Stored data
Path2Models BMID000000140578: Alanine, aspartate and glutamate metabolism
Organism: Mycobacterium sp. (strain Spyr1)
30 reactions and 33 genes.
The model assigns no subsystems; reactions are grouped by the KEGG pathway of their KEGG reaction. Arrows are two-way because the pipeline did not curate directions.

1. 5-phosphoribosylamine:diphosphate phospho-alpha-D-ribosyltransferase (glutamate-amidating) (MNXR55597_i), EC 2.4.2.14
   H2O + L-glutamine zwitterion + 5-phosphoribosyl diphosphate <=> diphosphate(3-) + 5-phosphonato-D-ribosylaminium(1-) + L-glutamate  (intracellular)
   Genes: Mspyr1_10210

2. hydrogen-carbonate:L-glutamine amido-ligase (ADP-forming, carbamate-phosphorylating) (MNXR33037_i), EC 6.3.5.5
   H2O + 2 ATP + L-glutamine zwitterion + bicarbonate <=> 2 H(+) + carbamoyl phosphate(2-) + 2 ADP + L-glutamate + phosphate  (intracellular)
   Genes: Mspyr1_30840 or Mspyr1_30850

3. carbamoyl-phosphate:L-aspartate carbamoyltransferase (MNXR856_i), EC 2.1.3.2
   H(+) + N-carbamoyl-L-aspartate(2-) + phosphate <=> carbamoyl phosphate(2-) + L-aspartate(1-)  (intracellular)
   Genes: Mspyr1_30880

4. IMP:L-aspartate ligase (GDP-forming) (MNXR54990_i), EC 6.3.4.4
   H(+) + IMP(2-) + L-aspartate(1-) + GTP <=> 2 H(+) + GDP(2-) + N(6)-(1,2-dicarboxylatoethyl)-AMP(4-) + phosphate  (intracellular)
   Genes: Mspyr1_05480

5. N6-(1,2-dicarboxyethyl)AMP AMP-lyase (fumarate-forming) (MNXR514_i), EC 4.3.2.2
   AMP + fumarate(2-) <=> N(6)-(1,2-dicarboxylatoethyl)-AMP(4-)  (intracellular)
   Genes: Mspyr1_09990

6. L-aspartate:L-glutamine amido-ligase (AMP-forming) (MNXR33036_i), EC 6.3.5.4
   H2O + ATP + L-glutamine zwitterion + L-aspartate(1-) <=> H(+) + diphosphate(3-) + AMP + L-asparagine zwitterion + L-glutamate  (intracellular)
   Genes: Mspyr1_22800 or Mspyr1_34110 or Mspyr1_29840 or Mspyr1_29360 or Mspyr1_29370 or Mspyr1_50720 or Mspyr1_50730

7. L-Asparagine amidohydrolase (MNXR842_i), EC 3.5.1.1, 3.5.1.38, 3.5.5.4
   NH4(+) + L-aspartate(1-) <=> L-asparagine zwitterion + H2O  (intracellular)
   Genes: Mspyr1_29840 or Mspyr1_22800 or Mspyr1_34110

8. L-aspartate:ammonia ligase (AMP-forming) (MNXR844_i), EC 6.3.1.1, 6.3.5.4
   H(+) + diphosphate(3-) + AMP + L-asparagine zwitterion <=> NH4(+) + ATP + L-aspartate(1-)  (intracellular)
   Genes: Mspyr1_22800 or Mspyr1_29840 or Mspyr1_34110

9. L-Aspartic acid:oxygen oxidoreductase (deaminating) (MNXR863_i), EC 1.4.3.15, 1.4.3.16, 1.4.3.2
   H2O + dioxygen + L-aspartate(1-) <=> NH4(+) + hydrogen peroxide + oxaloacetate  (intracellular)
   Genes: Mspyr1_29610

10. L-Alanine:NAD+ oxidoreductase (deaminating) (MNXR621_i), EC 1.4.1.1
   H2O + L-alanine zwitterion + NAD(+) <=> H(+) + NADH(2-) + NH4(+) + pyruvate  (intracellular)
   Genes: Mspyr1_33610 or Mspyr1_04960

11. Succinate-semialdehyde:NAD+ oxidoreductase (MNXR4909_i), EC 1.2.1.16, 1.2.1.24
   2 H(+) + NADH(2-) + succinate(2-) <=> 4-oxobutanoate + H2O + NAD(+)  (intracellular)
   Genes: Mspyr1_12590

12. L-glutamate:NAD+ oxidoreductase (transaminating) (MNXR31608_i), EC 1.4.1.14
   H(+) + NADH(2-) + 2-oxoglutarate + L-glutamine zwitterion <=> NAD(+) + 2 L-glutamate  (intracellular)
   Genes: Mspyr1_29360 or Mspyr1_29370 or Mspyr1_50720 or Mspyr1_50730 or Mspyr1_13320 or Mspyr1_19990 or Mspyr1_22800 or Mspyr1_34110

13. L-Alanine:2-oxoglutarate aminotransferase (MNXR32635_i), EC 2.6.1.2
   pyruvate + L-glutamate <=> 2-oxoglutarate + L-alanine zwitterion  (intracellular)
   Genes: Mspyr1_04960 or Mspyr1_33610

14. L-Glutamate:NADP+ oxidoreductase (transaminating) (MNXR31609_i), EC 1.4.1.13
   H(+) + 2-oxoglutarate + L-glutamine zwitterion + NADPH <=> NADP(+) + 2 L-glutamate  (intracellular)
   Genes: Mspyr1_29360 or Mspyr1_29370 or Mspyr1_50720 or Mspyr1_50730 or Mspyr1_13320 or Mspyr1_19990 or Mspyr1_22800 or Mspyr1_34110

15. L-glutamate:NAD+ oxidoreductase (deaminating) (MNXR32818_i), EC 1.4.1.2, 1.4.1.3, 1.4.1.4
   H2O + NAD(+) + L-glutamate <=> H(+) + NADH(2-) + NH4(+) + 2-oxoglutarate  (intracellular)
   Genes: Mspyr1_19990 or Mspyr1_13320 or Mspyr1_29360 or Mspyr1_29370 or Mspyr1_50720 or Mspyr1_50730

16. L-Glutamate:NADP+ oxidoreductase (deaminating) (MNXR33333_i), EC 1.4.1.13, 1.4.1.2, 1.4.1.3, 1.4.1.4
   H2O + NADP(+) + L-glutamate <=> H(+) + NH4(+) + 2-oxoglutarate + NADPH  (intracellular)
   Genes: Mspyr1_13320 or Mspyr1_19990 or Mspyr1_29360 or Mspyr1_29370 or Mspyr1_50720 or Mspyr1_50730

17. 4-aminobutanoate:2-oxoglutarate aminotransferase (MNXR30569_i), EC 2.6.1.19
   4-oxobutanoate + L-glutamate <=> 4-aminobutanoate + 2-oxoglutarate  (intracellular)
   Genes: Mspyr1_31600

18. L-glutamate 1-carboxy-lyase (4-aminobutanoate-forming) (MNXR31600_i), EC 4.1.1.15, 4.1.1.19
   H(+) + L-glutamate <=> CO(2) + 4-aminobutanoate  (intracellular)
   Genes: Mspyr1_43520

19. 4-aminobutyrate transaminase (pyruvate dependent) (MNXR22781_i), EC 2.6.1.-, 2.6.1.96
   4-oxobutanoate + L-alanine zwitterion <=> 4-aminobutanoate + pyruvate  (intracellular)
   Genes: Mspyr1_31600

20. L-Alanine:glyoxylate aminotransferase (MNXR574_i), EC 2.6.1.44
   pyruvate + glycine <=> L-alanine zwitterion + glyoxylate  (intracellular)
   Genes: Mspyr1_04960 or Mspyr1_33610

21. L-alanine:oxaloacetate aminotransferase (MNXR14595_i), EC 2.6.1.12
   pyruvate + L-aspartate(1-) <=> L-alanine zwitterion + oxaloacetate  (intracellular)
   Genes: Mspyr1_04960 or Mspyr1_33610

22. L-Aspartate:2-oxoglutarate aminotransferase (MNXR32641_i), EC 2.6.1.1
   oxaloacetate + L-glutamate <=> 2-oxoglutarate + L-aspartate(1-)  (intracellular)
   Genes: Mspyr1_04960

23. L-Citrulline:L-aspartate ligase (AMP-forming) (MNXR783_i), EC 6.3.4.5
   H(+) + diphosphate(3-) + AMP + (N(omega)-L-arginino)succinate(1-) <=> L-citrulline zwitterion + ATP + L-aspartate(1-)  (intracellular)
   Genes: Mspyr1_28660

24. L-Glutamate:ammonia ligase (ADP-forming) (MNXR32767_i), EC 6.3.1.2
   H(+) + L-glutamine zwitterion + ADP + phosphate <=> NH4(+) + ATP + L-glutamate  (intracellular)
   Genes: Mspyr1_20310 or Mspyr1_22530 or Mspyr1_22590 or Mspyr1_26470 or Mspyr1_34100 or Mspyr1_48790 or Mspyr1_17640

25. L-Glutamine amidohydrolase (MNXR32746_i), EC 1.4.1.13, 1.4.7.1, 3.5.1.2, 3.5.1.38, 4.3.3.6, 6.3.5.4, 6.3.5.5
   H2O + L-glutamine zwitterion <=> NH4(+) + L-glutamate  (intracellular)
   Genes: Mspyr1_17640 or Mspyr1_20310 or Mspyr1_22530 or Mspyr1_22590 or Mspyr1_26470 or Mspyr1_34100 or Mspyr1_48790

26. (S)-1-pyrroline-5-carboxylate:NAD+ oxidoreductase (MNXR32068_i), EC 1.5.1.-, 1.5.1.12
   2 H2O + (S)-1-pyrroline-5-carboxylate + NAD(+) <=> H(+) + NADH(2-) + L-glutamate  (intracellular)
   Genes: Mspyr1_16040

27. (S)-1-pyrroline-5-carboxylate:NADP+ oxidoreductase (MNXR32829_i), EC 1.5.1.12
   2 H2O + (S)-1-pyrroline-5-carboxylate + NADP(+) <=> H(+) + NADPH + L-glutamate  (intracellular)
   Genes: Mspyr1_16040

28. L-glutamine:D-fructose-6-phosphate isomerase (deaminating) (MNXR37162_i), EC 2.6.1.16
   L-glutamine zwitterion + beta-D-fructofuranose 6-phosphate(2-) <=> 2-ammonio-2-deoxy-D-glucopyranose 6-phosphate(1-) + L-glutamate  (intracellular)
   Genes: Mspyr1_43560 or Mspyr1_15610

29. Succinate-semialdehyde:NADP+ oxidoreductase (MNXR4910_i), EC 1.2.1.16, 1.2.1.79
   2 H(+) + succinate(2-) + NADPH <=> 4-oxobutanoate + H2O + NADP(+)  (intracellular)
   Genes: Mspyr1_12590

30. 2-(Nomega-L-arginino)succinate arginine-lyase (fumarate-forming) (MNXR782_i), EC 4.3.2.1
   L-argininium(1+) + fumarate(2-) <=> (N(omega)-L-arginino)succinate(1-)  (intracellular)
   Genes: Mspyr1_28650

* **PROBLEM**
Take the lines above from the one containing "H2O + L-alanine" down to the one containing "H2O + NAD(+) +", and transcribe them exactly, both ends included.

* **RESPONSE TO THE EXERCISE**
   H2O + L-alanine zwitterion + NAD(+) <=> H(+) + NADH(2-) + NH4(+) + pyruvate  (intracellular)
   Genes: Mspyr1_33610 or Mspyr1_04960

11. Succinate-semialdehyde:NAD+ oxidoreductase (MNXR4909_i), EC 1.2.1.16, 1.2.1.24
   2 H(+) + NADH(2-) + succinate(2-) <=> 4-oxobutanoate + H2O + NAD(+)  (intracellular)
   Genes: Mspyr1_12590

12. L-glutamate:NAD+ oxidoreductase (transaminating) (MNXR31608_i), EC 1.4.1.14
   H(+) + NADH(2-) + 2-oxoglutarate + L-glutamine zwitterion <=> NAD(+) + 2 L-glutamate  (intracellular)
   Genes: Mspyr1_29360 or Mspyr1_29370 or Mspyr1_50720 or Mspyr1_50730 or Mspyr1_13320 or Mspyr1_19990 or Mspyr1_22800 or Mspyr1_34110

13. L-Alanine:2-oxoglutarate aminotransferase (MNXR32635_i), EC 2.6.1.2
   pyruvate + L-glutamate <=> 2-oxoglutarate + L-alanine zwitterion  (intracellular)
   Genes: Mspyr1_04960 or Mspyr1_33610

14. L-Glutamate:NADP+ oxidoreductase (transaminating) (MNXR31609_i), EC 1.4.1.13
   H(+) + 2-oxoglutarate + L-glutamine zwitterion + NADPH <=> NADP(+) + 2 L-glutamate  (intracellular)
   Genes: Mspyr1_29360 or Mspyr1_29370 or Mspyr1_50720 or Mspyr1_50730 or Mspyr1_13320 or Mspyr1_19990 or Mspyr1_22800 or Mspyr1_34110

15. L-glutamate:NAD+ oxidoreductase (deaminating) (MNXR32818_i), EC 1.4.1.2, 1.4.1.3, 1.4.1.4
   H2O + NAD(+) + L-glutamate <=> H(+) + NADH(2-) + NH4(+) + 2-oxoglutarate  (intracellular)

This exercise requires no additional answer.